• Work request: Look below for the line that contains "Column: 1471-2164-12-111-S4.", then copy it and each following line exactly, through and including the line that contains "Caption: Ninety-two DE".

• Records for this exercise:
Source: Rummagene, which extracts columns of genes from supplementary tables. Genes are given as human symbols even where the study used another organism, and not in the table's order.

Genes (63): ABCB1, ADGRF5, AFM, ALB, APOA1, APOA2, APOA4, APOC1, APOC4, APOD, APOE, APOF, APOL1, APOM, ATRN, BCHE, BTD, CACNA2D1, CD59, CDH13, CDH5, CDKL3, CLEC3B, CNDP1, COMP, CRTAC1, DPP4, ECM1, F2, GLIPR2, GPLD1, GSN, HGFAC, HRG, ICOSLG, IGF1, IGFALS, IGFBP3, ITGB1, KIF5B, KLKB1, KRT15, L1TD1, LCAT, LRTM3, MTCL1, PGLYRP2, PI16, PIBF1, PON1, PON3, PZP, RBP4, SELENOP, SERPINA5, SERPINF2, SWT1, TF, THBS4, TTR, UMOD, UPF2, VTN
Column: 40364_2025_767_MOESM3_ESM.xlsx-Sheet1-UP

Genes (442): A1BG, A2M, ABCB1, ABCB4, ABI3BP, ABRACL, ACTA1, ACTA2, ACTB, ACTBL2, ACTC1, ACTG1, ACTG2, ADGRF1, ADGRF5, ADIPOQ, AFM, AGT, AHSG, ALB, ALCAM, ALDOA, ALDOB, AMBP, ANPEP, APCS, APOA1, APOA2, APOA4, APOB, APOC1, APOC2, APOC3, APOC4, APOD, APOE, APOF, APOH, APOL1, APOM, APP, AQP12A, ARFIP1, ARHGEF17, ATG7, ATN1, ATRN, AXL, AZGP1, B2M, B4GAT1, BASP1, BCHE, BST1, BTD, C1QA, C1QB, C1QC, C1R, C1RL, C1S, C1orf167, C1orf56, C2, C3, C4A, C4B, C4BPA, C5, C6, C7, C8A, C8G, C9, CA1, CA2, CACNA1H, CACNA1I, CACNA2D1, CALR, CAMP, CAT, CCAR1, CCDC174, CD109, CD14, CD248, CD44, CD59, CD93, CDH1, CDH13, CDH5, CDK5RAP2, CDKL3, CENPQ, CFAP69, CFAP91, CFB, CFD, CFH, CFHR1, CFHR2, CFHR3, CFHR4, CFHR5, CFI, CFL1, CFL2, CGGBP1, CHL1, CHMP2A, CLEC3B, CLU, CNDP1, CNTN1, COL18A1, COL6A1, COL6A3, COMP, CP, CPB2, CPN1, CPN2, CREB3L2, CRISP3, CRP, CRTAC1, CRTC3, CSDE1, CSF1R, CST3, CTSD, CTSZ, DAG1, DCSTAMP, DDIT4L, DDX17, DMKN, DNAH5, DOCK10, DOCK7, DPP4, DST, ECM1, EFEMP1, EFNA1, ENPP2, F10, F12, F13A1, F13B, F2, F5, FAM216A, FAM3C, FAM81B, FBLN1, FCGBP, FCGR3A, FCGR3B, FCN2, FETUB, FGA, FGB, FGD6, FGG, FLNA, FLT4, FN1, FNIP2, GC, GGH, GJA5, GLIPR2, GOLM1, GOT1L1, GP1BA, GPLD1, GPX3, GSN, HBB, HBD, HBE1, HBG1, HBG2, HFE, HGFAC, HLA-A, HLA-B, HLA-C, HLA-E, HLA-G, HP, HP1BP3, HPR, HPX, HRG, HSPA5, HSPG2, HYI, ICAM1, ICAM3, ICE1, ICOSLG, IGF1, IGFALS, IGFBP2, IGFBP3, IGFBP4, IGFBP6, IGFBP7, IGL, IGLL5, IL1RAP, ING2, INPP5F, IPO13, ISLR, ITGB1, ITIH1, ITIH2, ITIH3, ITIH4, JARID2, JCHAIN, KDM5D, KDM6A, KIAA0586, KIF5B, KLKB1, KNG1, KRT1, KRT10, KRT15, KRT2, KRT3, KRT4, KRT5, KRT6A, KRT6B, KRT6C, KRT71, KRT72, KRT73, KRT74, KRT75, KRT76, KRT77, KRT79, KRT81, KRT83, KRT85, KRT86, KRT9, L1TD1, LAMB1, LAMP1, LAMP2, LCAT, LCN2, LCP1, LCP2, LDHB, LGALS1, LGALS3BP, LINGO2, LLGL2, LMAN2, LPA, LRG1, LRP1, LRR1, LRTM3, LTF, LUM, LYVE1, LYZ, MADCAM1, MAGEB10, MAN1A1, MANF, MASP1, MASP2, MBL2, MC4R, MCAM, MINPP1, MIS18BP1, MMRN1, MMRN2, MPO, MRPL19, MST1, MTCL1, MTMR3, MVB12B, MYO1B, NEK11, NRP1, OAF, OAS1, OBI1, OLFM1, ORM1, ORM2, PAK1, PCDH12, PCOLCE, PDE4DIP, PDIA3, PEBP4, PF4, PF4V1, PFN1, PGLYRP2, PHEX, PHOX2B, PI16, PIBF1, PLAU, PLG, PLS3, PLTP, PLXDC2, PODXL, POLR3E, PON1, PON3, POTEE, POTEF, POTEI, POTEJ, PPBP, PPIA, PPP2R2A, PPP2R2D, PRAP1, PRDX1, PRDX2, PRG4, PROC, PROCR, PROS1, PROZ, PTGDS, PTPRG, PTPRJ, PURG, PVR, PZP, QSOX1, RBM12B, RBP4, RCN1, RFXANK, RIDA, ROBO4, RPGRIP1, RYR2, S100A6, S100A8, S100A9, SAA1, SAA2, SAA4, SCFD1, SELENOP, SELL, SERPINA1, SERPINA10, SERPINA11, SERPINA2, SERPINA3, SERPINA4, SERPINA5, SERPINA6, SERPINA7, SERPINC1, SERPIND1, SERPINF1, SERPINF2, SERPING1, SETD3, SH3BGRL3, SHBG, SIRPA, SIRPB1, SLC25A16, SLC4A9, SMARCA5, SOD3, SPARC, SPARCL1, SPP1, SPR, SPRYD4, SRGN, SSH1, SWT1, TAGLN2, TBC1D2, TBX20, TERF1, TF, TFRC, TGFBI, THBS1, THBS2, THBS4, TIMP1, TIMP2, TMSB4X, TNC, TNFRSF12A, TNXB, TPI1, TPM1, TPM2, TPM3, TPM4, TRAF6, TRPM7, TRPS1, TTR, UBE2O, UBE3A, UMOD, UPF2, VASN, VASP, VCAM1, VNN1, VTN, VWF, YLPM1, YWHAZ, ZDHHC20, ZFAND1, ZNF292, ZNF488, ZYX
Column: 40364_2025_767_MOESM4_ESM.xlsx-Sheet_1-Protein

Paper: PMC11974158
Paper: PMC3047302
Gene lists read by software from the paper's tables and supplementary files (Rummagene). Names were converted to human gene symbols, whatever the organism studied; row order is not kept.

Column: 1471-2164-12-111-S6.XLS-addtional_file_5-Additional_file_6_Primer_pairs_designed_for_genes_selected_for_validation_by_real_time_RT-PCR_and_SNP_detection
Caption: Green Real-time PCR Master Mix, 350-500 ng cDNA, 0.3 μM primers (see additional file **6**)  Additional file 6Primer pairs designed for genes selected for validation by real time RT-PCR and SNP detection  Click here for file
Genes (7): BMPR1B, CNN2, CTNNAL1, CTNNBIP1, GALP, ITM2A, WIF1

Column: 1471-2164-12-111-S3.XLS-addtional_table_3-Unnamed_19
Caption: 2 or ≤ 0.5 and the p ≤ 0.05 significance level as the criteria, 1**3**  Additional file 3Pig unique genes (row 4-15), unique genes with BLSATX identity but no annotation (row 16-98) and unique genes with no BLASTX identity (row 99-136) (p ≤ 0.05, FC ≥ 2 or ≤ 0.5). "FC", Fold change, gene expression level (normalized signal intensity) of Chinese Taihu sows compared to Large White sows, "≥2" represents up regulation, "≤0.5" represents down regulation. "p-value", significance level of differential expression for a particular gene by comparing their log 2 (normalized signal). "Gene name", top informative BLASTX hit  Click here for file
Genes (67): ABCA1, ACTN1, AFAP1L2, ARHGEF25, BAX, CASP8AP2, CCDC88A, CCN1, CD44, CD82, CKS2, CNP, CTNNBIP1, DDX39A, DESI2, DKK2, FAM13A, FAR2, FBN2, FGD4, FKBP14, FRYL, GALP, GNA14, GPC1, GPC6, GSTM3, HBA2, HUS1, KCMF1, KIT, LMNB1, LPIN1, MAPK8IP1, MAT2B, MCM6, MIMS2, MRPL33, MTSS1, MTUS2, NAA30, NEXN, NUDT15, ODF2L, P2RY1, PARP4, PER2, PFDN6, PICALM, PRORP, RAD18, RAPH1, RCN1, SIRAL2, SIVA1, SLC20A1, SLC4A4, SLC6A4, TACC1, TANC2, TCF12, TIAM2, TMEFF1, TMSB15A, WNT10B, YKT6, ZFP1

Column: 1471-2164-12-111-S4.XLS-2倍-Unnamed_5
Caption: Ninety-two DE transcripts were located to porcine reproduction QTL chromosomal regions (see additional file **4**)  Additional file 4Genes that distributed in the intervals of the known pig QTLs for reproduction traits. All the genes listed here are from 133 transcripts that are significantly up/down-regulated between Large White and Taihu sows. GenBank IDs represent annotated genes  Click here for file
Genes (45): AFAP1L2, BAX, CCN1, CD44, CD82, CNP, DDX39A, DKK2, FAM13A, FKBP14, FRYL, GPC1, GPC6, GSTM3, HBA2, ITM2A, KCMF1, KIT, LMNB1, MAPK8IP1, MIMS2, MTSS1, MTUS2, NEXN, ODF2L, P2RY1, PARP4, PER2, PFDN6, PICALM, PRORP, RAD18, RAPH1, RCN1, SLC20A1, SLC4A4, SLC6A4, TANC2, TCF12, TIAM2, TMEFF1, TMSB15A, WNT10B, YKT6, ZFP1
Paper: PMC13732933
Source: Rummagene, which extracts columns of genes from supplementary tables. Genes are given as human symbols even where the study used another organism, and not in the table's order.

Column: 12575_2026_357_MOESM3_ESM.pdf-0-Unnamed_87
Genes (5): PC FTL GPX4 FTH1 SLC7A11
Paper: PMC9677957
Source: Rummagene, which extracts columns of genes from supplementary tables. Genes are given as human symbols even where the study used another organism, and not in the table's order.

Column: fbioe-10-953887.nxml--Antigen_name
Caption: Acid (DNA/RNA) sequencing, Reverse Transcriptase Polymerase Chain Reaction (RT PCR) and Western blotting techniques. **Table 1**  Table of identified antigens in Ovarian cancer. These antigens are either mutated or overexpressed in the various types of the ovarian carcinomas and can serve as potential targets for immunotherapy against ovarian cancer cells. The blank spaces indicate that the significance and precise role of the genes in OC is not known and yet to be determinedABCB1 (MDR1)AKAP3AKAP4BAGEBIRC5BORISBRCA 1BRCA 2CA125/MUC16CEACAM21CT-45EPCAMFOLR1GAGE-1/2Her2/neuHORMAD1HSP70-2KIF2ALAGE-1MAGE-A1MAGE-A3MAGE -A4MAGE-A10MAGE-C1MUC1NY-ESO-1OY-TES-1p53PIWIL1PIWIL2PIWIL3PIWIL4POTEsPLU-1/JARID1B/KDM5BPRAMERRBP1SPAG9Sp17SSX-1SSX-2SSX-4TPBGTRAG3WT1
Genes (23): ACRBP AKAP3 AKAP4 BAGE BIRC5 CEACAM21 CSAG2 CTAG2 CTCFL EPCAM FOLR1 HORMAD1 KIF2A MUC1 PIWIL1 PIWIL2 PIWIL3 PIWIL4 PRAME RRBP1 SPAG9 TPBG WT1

• Exercise output:
Column: 1471-2164-12-111-S4.XLS-2倍-Unnamed_5
Caption: Ninety-two DE transcripts were located to porcine reproduction QTL chromosomal regions (see additional file **4**)  Additional file 4Genes that distributed in the intervals of the known pig QTLs for reproduction traits. All the genes listed here are from 133 transcripts that are significantly up/down-regulated between Large White and Taihu sows. GenBank IDs represent annotated genes  Click here for file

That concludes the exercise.